_TASK INSTRUCTIONS_
Return every line from the records below that has the word "Glutathionylspermidine".

--- START ---

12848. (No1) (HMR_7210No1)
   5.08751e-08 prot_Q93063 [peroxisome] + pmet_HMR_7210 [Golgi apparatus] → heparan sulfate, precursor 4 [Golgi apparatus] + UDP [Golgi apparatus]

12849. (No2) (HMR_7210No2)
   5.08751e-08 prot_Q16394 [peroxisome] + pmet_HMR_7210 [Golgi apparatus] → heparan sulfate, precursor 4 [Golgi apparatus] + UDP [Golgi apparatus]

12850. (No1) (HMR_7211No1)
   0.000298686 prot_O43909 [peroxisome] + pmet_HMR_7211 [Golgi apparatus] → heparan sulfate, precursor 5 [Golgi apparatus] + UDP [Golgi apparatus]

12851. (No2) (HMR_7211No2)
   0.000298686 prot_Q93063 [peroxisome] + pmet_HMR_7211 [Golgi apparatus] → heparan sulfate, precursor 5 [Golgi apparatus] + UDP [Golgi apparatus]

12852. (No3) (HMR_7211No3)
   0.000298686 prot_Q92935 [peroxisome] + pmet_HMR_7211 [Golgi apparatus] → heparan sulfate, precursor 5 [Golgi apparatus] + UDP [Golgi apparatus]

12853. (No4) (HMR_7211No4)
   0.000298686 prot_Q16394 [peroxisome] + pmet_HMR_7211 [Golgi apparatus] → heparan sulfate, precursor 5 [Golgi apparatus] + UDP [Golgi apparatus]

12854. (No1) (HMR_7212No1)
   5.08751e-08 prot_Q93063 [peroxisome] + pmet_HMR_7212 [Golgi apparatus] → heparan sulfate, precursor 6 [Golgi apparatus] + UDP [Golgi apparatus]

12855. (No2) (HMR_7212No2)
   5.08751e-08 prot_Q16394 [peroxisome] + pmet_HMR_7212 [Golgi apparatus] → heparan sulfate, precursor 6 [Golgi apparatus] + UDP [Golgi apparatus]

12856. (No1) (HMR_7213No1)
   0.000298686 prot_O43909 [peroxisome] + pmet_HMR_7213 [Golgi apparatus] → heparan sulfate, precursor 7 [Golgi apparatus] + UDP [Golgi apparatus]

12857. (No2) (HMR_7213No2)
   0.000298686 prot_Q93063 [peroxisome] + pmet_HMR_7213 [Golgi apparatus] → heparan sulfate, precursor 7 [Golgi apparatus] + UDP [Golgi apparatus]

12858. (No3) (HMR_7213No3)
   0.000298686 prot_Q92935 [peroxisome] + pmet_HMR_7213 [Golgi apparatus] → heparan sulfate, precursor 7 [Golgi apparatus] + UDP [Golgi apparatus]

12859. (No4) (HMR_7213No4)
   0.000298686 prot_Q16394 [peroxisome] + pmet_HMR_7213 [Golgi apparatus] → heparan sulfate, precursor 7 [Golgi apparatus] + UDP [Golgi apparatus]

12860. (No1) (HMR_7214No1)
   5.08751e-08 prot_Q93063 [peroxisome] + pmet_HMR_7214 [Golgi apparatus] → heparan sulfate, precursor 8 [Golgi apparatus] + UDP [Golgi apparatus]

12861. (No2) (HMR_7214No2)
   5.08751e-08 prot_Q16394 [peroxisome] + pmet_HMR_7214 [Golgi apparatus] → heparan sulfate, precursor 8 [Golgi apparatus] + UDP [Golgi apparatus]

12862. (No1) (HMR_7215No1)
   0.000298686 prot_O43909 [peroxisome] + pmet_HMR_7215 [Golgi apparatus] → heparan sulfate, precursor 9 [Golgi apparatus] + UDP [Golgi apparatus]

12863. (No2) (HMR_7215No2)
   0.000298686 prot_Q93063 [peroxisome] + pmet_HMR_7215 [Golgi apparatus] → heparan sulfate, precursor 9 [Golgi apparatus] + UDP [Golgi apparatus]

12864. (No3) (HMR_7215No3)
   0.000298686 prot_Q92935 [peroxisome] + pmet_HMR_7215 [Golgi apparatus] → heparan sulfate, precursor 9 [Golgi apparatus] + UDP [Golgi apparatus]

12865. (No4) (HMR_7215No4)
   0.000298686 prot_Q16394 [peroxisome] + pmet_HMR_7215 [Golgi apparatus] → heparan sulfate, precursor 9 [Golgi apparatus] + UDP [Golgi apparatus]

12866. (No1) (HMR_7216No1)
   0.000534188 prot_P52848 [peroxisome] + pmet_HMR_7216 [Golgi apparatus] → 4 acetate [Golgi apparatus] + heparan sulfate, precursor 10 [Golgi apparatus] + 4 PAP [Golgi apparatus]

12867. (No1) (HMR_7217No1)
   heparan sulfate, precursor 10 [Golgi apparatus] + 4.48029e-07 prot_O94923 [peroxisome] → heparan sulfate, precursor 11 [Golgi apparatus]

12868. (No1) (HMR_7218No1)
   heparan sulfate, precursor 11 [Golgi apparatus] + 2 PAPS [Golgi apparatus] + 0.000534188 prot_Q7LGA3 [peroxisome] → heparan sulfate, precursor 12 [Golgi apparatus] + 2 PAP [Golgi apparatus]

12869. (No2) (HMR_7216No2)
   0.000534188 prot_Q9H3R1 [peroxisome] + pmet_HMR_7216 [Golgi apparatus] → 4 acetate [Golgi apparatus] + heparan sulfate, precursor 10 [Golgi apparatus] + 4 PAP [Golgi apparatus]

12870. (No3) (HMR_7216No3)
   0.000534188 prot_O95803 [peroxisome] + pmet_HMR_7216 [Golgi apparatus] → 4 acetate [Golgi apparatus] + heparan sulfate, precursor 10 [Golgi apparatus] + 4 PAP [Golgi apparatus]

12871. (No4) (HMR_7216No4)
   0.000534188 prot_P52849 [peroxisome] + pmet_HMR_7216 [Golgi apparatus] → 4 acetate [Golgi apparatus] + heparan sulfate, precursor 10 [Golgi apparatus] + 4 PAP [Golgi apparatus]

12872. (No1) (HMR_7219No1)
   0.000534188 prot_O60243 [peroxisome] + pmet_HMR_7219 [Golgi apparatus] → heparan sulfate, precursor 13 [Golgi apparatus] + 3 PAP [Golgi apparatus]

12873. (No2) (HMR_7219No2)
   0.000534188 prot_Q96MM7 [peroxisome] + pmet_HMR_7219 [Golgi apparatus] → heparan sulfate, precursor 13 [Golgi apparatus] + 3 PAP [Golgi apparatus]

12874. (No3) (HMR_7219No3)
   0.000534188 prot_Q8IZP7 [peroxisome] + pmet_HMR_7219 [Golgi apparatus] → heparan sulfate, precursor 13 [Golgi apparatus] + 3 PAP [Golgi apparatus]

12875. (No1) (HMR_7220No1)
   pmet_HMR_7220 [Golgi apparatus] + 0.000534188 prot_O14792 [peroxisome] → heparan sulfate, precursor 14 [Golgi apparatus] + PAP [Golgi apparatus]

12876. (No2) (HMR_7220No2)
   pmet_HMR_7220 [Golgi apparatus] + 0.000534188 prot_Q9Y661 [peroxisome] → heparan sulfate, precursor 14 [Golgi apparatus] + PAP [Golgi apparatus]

--- END ---
--- START ---

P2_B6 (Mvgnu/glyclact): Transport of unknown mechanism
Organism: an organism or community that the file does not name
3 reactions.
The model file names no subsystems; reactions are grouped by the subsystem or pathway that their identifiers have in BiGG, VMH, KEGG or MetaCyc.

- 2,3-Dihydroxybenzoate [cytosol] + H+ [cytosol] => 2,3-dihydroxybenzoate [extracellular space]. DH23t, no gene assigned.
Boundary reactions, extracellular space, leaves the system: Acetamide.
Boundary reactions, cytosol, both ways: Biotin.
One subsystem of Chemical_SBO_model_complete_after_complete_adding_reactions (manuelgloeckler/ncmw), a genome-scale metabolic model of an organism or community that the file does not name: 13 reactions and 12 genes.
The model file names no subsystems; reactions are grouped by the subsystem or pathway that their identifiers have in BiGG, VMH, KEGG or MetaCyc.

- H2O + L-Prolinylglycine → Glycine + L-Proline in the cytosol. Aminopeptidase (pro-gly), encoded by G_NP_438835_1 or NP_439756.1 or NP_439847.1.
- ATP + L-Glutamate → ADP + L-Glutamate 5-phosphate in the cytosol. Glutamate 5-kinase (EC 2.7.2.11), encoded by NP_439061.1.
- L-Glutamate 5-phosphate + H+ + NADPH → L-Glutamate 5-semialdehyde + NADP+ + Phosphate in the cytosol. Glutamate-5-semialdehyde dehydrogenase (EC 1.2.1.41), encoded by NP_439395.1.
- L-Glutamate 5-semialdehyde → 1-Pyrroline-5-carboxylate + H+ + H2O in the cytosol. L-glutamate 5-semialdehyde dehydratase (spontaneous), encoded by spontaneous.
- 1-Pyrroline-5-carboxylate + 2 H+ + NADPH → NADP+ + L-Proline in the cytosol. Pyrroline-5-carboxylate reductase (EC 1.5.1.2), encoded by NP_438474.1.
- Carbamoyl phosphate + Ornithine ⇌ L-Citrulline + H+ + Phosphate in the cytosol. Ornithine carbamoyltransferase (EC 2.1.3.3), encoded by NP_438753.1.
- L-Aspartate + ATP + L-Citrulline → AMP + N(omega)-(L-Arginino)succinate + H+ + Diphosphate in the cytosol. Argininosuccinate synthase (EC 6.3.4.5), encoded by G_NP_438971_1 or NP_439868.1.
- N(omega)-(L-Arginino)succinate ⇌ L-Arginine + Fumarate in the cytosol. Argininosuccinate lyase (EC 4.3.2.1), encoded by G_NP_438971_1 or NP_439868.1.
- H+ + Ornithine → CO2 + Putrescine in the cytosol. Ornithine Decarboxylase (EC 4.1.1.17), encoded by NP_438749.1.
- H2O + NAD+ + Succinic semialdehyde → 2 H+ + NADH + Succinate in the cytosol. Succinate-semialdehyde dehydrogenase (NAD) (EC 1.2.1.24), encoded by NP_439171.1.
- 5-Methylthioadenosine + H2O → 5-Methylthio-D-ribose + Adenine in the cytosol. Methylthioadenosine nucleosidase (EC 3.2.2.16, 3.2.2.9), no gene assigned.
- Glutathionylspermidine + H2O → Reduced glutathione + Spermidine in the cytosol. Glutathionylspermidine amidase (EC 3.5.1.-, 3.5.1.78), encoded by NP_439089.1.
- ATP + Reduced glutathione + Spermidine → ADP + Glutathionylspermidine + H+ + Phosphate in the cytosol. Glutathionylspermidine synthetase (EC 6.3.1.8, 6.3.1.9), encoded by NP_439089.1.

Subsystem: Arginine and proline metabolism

--- END ---

_SOLUTION TO THE PROBLEM_
- Glutathionylspermidine + H2O → Reduced glutathione + Spermidine in the cytosol. Glutathionylspermidine amidase (EC 3.5.1.-, 3.5.1.78), encoded by NP_439089.1.
- ATP + Reduced glutathione + Spermidine → ADP + Glutathionylspermidine + H+ + Phosphate in the cytosol. Glutathionylspermidine synthetase (EC 6.3.1.8, 6.3.1.9), encoded by NP_439089.1.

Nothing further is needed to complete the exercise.